- **Try it**:
Reproduce the full set of records that follow, exactly as shown.

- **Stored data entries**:

###

PRKAA1
Homo sapiens, Harmonizome dataset PhosphoSitePlus Substrates of Kinases

protein kinase, AMP-activated, alpha 1 catalytic subunit. The protein encoded by this gene belongs to the ser/thr protein kinase family. It is the catalytic subunit of the 5'-prime-AMP-activated protein kinase (AMPK). AMPK is a cellular energy sensor conserved in all eukaryotic cells. The kinase activity of AMPK is activated by the stimuli that increase the cellular AMP/ATP ratio. AMPK regulates the activities of a number of key metabolic enzymes through phosphorylation. It protects cells from stresses that cause ATP depletion by switching off ATP-consuming biosynthetic pathways. Alternatively spliced transcript variants encoding distinct isoforms have been observed. [provided by RefSeq, Jul 2008] (NCBI Entrez Gene Database, 5562)

Link: http://www.ncbi.nlm.nih.gov/gene/5562
Set type: kinase
Association: substrate-kinase associations from low-throughput or high-throughput phosphoproteomics data
Measurement: association by data aggregation

Genes (57):
ACACA, ACACB, ATG9A, ATP6V1A, CDKN1B, CFTR, CGN, CRY1, CSNK1E, CTBP1, EEF2K, EP300, EPM2A, FOXO3, GBF1, GFPT1, H2BC15, H2BC3, HDAC5, HNF4A, KCNMA1, KLC1, KLC2, KPNA2, LIPE,
MAP4, MAPT, MED1, MFF, MTOR, NOS3, NR2C2, PDLIM5, PFKFB2, PFKFB3, PIKFYVE, PNPLA2, PPP1R3C, PPP2R5C, PRKAA1, PRKAB1, RAF1, RB1, RPTOR, RRN3, SIRT2, SLC12A1, SREBF1, SYK, TBC1D1,
TNNI3, TP53, TP73, ULK1, VASP, YAP1, ZNF692
Transcription factor: ZNF436 (zinc finger protein 436)
Species: Homo sapiens
Database: ChEA3 tissue library, colon
Content: genes co-expressed with the factor in samples of this tissue

Co-expressed genes (300):
RP11-231P20.6, TTLL11, RIMKLBP1, NANOS3, PCDHA6, RP11-108F13.2, NRTN, SLC25A27, CYP2A7, FMO9P, FBXO47, DDO, RP11-101E3.5, TMEM267, FRG1FP, KB-226F1.4, RP11-488C13.1, EN1, HOXD12, CLUL1, MAP9, RP11-542C16.2, H2BC19P, FAM178B, SUGT1P2,
CFAP184, ANKRD34A, CTD-3035D6.1, TPO, RP11-51L5.5, EIF1P3, CTD-2207O23.12, FBXL9P, KLHL11, PLA2G5, TMPRSS11BNL, HSPA13, RBBP9, CH17-385C13.2, H2BP2, AC079987.2, EIF5AP2, REEP1, CFAP91, RBMX2, NEK4, ZNF628, DLX3, AOC4P, KLHDC2,
SKIC3, SPATA7, DYNC1I1, RCCD1, TAPT1, JKAMP, RAMAC, C1QTNF7, CSTL1, PELI2, ROM1, KCNQ4, NAP1L1P1, EFCAB7, RP11-213G2.3, VEZT, RP11-129G17.2, B9D1, SLFN12, FGD1, CCNY, SCARF2, FITM2, RP11-178C3.7, NAP1L5,
RP11-339B9.1, ERCC6L2, RP11-958N24.1, RP11-362B23.1, PHLPP1, EEF1A1P6, CEP19, NFXL1, RP11-680E19.1, PRELID3A, ZNF792, DBP, INSYN1, AC006466.5, ROR2, RP11-229P13.2, KLHL25, MTCYBP32, RP11-89K11.1, ENPP7P12, ATP5MGP6, SMAD4, RAB3IP, RP11-49K24.5, TPPP,
VN1R84P, ZNF25, MRPL22P1, TREM2, NOTO, CDON, SYNC, RP3-389A20.5, PIK3CA, AC098614.2, RP11-708J19.3, AC093166.2, MTND5P20, RP11-432B6.1, HSPE1P25, PELO, AC007679.4, MLNR, SMYD1, ENPP4, SPATA45, DCAF17, RP11-767C4.1, MKLN1, ITGB1BP2,
CAMK1, AMZ2P1, RP11-456J20.1, ZFYVE9, RP11-22B10.3, ESYT2, DDHD2, PRKACG, NEFH, SANBR, RARB, RP11-43P8.2, CTD-2384B9.1, MARK1, RP11-1236K1.8, RP11-829H16.5, B4GAT1, BANF1P4, FAM20B, CTD-2349B8.1, STIMATE, POPDC1, RP11-815J4.6, ARMC8, RP11-666O2.5,
SEMA3E, ADO, CHUK, GOLGA1, RP11-236P24.1, CTD-2027G2.1, CTB-152G17.4, USP9YP18, CCNL1, RP11-647O20.1, EGFEM1P, CEP20, RYR2, RPSAP36, DIABLO, KLHL9, POMZP3, LONRF1, SLC22A3, ZNF304, FAT4, ZFX, ZBTB8OSP1, RP3-405J10.2, CTD-2319I12.9,
RNGTT, PDIA3P1, CEP350, RPL32P35, SAMTOR, LHX6, MTND4P30, CENPBD2P, FAH, RP11-42L13.2, SARS1, ZBTB41, CIART, ZBTB44, CATIP, CTA-246H3.11, AC018442.1, ZNF197, HMGB1P8, TMCO2, AHNAK2, CTD-2275D10.2, DNM1L, KLHL20, RTEL1P1,
KDM6A, TM7SF3, SPIN4, RP5-1193P9.4, SLC30A2, MRO, RP11-536C10.22, CYP2C59P, RP11-301M17.1, IQSEC3P1, RP11-164O23.5, HSD17B13, NDUFA5P9, FEM1B, AC132479.4, HECTD1, TMEM245, CTD-2579N5.4, JPH2, ZNF461, RP11-726G23.8, AC011233.2, MRPS5P4, CTD-2533K21.1, FAM90A21P,
CTD-2230M5.1, HNRNPDLP3, USP9YP2, CTB-31C7.3, RP5-1193P9.2, AC127391.3, CTA-415G2.2, HIGD1AP15, RP11-841C19.4, RP11-163I18.2, TAAR7P, RP11-241N4.2, TRAPPC2P7, AP000457.2, AC137527.2, RP11-356K22.1, USP9YP30, CYP2C60P, TRMT112P5, RP11-552J9.13, AC006335.10, AC092628.3, RP11-407A16.8, CRB3P1, RP6-166C19.22,
RP3-377O6.2, CTA-21C21.1, GU182360.3, KRT19P6, KRTAP20-4, RP1-37N7.7, RP11-275O4.4, RP11-397K18.1, RP11-510D21.2, RP11-528M18.3, RP5-824H1.1, RPS29P13, RP11-5K16.3, CTC-258N23.3, GU182354.5, H2ACP1, RP13-146A14.1, RP4-655L22.5, TOMM22P4, TSPY14P, AGPAT5P1, RP11-569H17.1, AC007274.2, LINC03052, RBMY3AP,
RP11-473E1.1, AB019438.66, AC004866.1, AC005042.1, AC005176.1, AC005176.3, AC006133.3, AC006499.9, AC007274.5, AC007322.5, AC008622.1, AC008641.1, AC009121.1, AC010154.2, AC010518.3, AC011380.1, AC012363.1, AC015818.6, AC016734.1, AC018902.1, AC022210.1, AC023274.4, AC026449.1, AC055866.1, AC063956.1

###

- **Solution to this exercise**:
PRKAA1
Homo sapiens, Harmonizome dataset PhosphoSitePlus Substrates of Kinases

protein kinase, AMP-activated, alpha 1 catalytic subunit. The protein encoded by this gene belongs to the ser/thr protein kinase family. It is the catalytic subunit of the 5'-prime-AMP-activated protein kinase (AMPK). AMPK is a cellular energy sensor conserved in all eukaryotic cells. The kinase activity of AMPK is activated by the stimuli that increase the cellular AMP/ATP ratio. AMPK regulates the activities of a number of key metabolic enzymes through phosphorylation. It protects cells from stresses that cause ATP depletion by switching off ATP-consuming biosynthetic pathways. Alternatively spliced transcript variants encoding distinct isoforms have been observed. [provided by RefSeq, Jul 2008] (NCBI Entrez Gene Database, 5562)

Link: http://www.ncbi.nlm.nih.gov/gene/5562
Set type: kinase
Association: substrate-kinase associations from low-throughput or high-throughput phosphoproteomics data
Measurement: association by data aggregation

Genes (57):
ACACA, ACACB, ATG9A, ATP6V1A, CDKN1B, CFTR, CGN, CRY1, CSNK1E, CTBP1, EEF2K, EP300, EPM2A, FOXO3, GBF1, GFPT1, H2BC15, H2BC3, HDAC5, HNF4A, KCNMA1, KLC1, KLC2, KPNA2, LIPE,
MAP4, MAPT, MED1, MFF, MTOR, NOS3, NR2C2, PDLIM5, PFKFB2, PFKFB3, PIKFYVE, PNPLA2, PPP1R3C, PPP2R5C, PRKAA1, PRKAB1, RAF1, RB1, RPTOR, RRN3, SIRT2, SLC12A1, SREBF1, SYK, TBC1D1,
TNNI3, TP53, TP73, ULK1, VASP, YAP1, ZNF692
Transcription factor: ZNF436 (zinc finger protein 436)
Species: Homo sapiens
Database: ChEA3 tissue library, colon
Content: genes co-expressed with the factor in samples of this tissue

Co-expressed genes (300):
RP11-231P20.6, TTLL11, RIMKLBP1, NANOS3, PCDHA6, RP11-108F13.2, NRTN, SLC25A27, CYP2A7, FMO9P, FBXO47, DDO, RP11-101E3.5, TMEM267, FRG1FP, KB-226F1.4, RP11-488C13.1, EN1, HOXD12, CLUL1, MAP9, RP11-542C16.2, H2BC19P, FAM178B, SUGT1P2,
CFAP184, ANKRD34A, CTD-3035D6.1, TPO, RP11-51L5.5, EIF1P3, CTD-2207O23.12, FBXL9P, KLHL11, PLA2G5, TMPRSS11BNL, HSPA13, RBBP9, CH17-385C13.2, H2BP2, AC079987.2, EIF5AP2, REEP1, CFAP91, RBMX2, NEK4, ZNF628, DLX3, AOC4P, KLHDC2,
SKIC3, SPATA7, DYNC1I1, RCCD1, TAPT1, JKAMP, RAMAC, C1QTNF7, CSTL1, PELI2, ROM1, KCNQ4, NAP1L1P1, EFCAB7, RP11-213G2.3, VEZT, RP11-129G17.2, B9D1, SLFN12, FGD1, CCNY, SCARF2, FITM2, RP11-178C3.7, NAP1L5,
RP11-339B9.1, ERCC6L2, RP11-958N24.1, RP11-362B23.1, PHLPP1, EEF1A1P6, CEP19, NFXL1, RP11-680E19.1, PRELID3A, ZNF792, DBP, INSYN1, AC006466.5, ROR2, RP11-229P13.2, KLHL25, MTCYBP32, RP11-89K11.1, ENPP7P12, ATP5MGP6, SMAD4, RAB3IP, RP11-49K24.5, TPPP,
VN1R84P, ZNF25, MRPL22P1, TREM2, NOTO, CDON, SYNC, RP3-389A20.5, PIK3CA, AC098614.2, RP11-708J19.3, AC093166.2, MTND5P20, RP11-432B6.1, HSPE1P25, PELO, AC007679.4, MLNR, SMYD1, ENPP4, SPATA45, DCAF17, RP11-767C4.1, MKLN1, ITGB1BP2,
CAMK1, AMZ2P1, RP11-456J20.1, ZFYVE9, RP11-22B10.3, ESYT2, DDHD2, PRKACG, NEFH, SANBR, RARB, RP11-43P8.2, CTD-2384B9.1, MARK1, RP11-1236K1.8, RP11-829H16.5, B4GAT1, BANF1P4, FAM20B, CTD-2349B8.1, STIMATE, POPDC1, RP11-815J4.6, ARMC8, RP11-666O2.5,
SEMA3E, ADO, CHUK, GOLGA1, RP11-236P24.1, CTD-2027G2.1, CTB-152G17.4, USP9YP18, CCNL1, RP11-647O20.1, EGFEM1P, CEP20, RYR2, RPSAP36, DIABLO, KLHL9, POMZP3, LONRF1, SLC22A3, ZNF304, FAT4, ZFX, ZBTB8OSP1, RP3-405J10.2, CTD-2319I12.9,
RNGTT, PDIA3P1, CEP350, RPL32P35, SAMTOR, LHX6, MTND4P30, CENPBD2P, FAH, RP11-42L13.2, SARS1, ZBTB41, CIART, ZBTB44, CATIP, CTA-246H3.11, AC018442.1, ZNF197, HMGB1P8, TMCO2, AHNAK2, CTD-2275D10.2, DNM1L, KLHL20, RTEL1P1,
KDM6A, TM7SF3, SPIN4, RP5-1193P9.4, SLC30A2, MRO, RP11-536C10.22, CYP2C59P, RP11-301M17.1, IQSEC3P1, RP11-164O23.5, HSD17B13, NDUFA5P9, FEM1B, AC132479.4, HECTD1, TMEM245, CTD-2579N5.4, JPH2, ZNF461, RP11-726G23.8, AC011233.2, MRPS5P4, CTD-2533K21.1, FAM90A21P,
CTD-2230M5.1, HNRNPDLP3, USP9YP2, CTB-31C7.3, RP5-1193P9.2, AC127391.3, CTA-415G2.2, HIGD1AP15, RP11-841C19.4, RP11-163I18.2, TAAR7P, RP11-241N4.2, TRAPPC2P7, AP000457.2, AC137527.2, RP11-356K22.1, USP9YP30, CYP2C60P, TRMT112P5, RP11-552J9.13, AC006335.10, AC092628.3, RP11-407A16.8, CRB3P1, RP6-166C19.22,
RP3-377O6.2, CTA-21C21.1, GU182360.3, KRT19P6, KRTAP20-4, RP1-37N7.7, RP11-275O4.4, RP11-397K18.1, RP11-510D21.2, RP11-528M18.3, RP5-824H1.1, RPS29P13, RP11-5K16.3, CTC-258N23.3, GU182354.5, H2ACP1, RP13-146A14.1, RP4-655L22.5, TOMM22P4, TSPY14P, AGPAT5P1, RP11-569H17.1, AC007274.2, LINC03052, RBMY3AP,
RP11-473E1.1, AB019438.66, AC004866.1, AC005042.1, AC005176.1, AC005176.3, AC006133.3, AC006499.9, AC007274.5, AC007322.5, AC008622.1, AC008641.1, AC009121.1, AC010154.2, AC010518.3, AC011380.1, AC012363.1, AC015818.6, AC016734.1, AC018902.1, AC022210.1, AC023274.4, AC026449.1, AC055866.1, AC063956.1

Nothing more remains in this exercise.